Information:
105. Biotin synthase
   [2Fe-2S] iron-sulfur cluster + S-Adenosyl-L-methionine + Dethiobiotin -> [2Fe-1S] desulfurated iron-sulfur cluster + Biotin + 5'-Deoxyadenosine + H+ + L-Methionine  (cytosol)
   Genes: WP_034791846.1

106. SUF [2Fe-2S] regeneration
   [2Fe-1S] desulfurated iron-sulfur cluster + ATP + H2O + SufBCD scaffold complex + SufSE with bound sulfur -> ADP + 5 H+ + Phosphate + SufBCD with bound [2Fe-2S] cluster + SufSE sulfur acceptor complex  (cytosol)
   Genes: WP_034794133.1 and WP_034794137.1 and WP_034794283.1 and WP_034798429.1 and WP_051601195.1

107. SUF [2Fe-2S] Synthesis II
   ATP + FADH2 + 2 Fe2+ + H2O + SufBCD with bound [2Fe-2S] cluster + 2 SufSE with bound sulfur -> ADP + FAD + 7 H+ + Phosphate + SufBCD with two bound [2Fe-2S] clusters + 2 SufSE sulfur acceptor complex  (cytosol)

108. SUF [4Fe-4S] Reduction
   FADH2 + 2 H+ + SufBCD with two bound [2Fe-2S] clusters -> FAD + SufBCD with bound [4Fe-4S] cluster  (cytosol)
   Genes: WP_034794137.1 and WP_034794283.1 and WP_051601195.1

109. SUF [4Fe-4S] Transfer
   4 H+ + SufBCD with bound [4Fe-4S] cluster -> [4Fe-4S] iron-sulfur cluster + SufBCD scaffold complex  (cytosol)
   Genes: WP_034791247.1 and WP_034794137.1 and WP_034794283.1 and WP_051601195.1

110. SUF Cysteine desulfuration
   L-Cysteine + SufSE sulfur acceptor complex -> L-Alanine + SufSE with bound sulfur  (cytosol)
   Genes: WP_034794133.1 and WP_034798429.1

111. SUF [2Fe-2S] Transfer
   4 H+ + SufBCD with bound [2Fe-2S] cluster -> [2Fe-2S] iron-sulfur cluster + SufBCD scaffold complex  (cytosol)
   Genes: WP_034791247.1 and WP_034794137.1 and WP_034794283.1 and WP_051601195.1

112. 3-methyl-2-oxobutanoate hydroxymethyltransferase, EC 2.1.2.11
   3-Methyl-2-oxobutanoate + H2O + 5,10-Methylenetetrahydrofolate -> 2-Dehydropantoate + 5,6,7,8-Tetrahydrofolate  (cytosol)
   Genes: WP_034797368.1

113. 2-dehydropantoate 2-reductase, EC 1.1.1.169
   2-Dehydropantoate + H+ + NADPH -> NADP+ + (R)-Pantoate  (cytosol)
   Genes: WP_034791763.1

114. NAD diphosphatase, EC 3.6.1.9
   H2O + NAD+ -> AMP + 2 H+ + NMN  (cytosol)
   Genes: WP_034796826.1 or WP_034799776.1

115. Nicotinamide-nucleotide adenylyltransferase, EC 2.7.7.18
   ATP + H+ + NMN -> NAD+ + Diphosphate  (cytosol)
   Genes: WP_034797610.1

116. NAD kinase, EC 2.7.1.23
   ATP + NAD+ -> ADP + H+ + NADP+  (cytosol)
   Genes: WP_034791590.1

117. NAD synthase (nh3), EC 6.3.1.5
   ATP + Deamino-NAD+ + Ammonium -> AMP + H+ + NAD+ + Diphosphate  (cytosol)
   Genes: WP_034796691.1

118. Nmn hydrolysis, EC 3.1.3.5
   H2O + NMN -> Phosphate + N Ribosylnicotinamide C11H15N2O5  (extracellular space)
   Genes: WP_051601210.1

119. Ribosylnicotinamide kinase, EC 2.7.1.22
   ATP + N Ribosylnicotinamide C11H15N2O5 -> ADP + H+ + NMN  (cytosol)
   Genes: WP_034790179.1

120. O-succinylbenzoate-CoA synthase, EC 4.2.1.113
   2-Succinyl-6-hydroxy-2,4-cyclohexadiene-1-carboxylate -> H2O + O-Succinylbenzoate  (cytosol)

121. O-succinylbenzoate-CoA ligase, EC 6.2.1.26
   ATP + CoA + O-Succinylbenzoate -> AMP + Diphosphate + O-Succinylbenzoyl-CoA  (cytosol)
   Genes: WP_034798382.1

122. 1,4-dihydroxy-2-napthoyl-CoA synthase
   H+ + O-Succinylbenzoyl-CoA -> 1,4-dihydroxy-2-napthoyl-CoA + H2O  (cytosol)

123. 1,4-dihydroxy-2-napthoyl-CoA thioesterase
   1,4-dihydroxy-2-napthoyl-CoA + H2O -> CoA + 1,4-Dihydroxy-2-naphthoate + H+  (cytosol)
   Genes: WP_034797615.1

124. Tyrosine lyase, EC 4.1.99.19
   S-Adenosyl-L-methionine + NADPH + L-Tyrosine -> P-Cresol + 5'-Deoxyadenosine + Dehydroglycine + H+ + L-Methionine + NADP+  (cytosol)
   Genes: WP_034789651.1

Aim of the task: All of the records above are to be set down again exactly.

Solved exercise:
105. Biotin synthase
   [2Fe-2S] iron-sulfur cluster + S-Adenosyl-L-methionine + Dethiobiotin -> [2Fe-1S] desulfurated iron-sulfur cluster + Biotin + 5'-Deoxyadenosine + H+ + L-Methionine  (cytosol)
   Genes: WP_034791846.1

106. SUF [2Fe-2S] regeneration
   [2Fe-1S] desulfurated iron-sulfur cluster + ATP + H2O + SufBCD scaffold complex + SufSE with bound sulfur -> ADP + 5 H+ + Phosphate + SufBCD with bound [2Fe-2S] cluster + SufSE sulfur acceptor complex  (cytosol)
   Genes: WP_034794133.1 and WP_034794137.1 and WP_034794283.1 and WP_034798429.1 and WP_051601195.1

107. SUF [2Fe-2S] Synthesis II
   ATP + FADH2 + 2 Fe2+ + H2O + SufBCD with bound [2Fe-2S] cluster + 2 SufSE with bound sulfur -> ADP + FAD + 7 H+ + Phosphate + SufBCD with two bound [2Fe-2S] clusters + 2 SufSE sulfur acceptor complex  (cytosol)

108. SUF [4Fe-4S] Reduction
   FADH2 + 2 H+ + SufBCD with two bound [2Fe-2S] clusters -> FAD + SufBCD with bound [4Fe-4S] cluster  (cytosol)
   Genes: WP_034794137.1 and WP_034794283.1 and WP_051601195.1

109. SUF [4Fe-4S] Transfer
   4 H+ + SufBCD with bound [4Fe-4S] cluster -> [4Fe-4S] iron-sulfur cluster + SufBCD scaffold complex  (cytosol)
   Genes: WP_034791247.1 and WP_034794137.1 and WP_034794283.1 and WP_051601195.1

110. SUF Cysteine desulfuration
   L-Cysteine + SufSE sulfur acceptor complex -> L-Alanine + SufSE with bound sulfur  (cytosol)
   Genes: WP_034794133.1 and WP_034798429.1

111. SUF [2Fe-2S] Transfer
   4 H+ + SufBCD with bound [2Fe-2S] cluster -> [2Fe-2S] iron-sulfur cluster + SufBCD scaffold complex  (cytosol)
   Genes: WP_034791247.1 and WP_034794137.1 and WP_034794283.1 and WP_051601195.1

112. 3-methyl-2-oxobutanoate hydroxymethyltransferase, EC 2.1.2.11
   3-Methyl-2-oxobutanoate + H2O + 5,10-Methylenetetrahydrofolate -> 2-Dehydropantoate + 5,6,7,8-Tetrahydrofolate  (cytosol)
   Genes: WP_034797368.1

113. 2-dehydropantoate 2-reductase, EC 1.1.1.169
   2-Dehydropantoate + H+ + NADPH -> NADP+ + (R)-Pantoate  (cytosol)
   Genes: WP_034791763.1

114. NAD diphosphatase, EC 3.6.1.9
   H2O + NAD+ -> AMP + 2 H+ + NMN  (cytosol)
   Genes: WP_034796826.1 or WP_034799776.1

115. Nicotinamide-nucleotide adenylyltransferase, EC 2.7.7.18
   ATP + H+ + NMN -> NAD+ + Diphosphate  (cytosol)
   Genes: WP_034797610.1

116. NAD kinase, EC 2.7.1.23
   ATP + NAD+ -> ADP + H+ + NADP+  (cytosol)
   Genes: WP_034791590.1

117. NAD synthase (nh3), EC 6.3.1.5
   ATP + Deamino-NAD+ + Ammonium -> AMP + H+ + NAD+ + Diphosphate  (cytosol)
   Genes: WP_034796691.1

118. Nmn hydrolysis, EC 3.1.3.5
   H2O + NMN -> Phosphate + N Ribosylnicotinamide C11H15N2O5  (extracellular space)
   Genes: WP_051601210.1

119. Ribosylnicotinamide kinase, EC 2.7.1.22
   ATP + N Ribosylnicotinamide C11H15N2O5 -> ADP + H+ + NMN  (cytosol)
   Genes: WP_034790179.1

120. O-succinylbenzoate-CoA synthase, EC 4.2.1.113
   2-Succinyl-6-hydroxy-2,4-cyclohexadiene-1-carboxylate -> H2O + O-Succinylbenzoate  (cytosol)

121. O-succinylbenzoate-CoA ligase, EC 6.2.1.26
   ATP + CoA + O-Succinylbenzoate -> AMP + Diphosphate + O-Succinylbenzoyl-CoA  (cytosol)
   Genes: WP_034798382.1

122. 1,4-dihydroxy-2-napthoyl-CoA synthase
   H+ + O-Succinylbenzoyl-CoA -> 1,4-dihydroxy-2-napthoyl-CoA + H2O  (cytosol)

123. 1,4-dihydroxy-2-napthoyl-CoA thioesterase
   1,4-dihydroxy-2-napthoyl-CoA + H2O -> CoA + 1,4-Dihydroxy-2-naphthoate + H+  (cytosol)
   Genes: WP_034797615.1

124. Tyrosine lyase, EC 4.1.99.19
   S-Adenosyl-L-methionine + NADPH + L-Tyrosine -> P-Cresol + 5'-Deoxyadenosine + Dehydroglycine + H+ + L-Methionine + NADP+  (cytosol)
   Genes: WP_034789651.1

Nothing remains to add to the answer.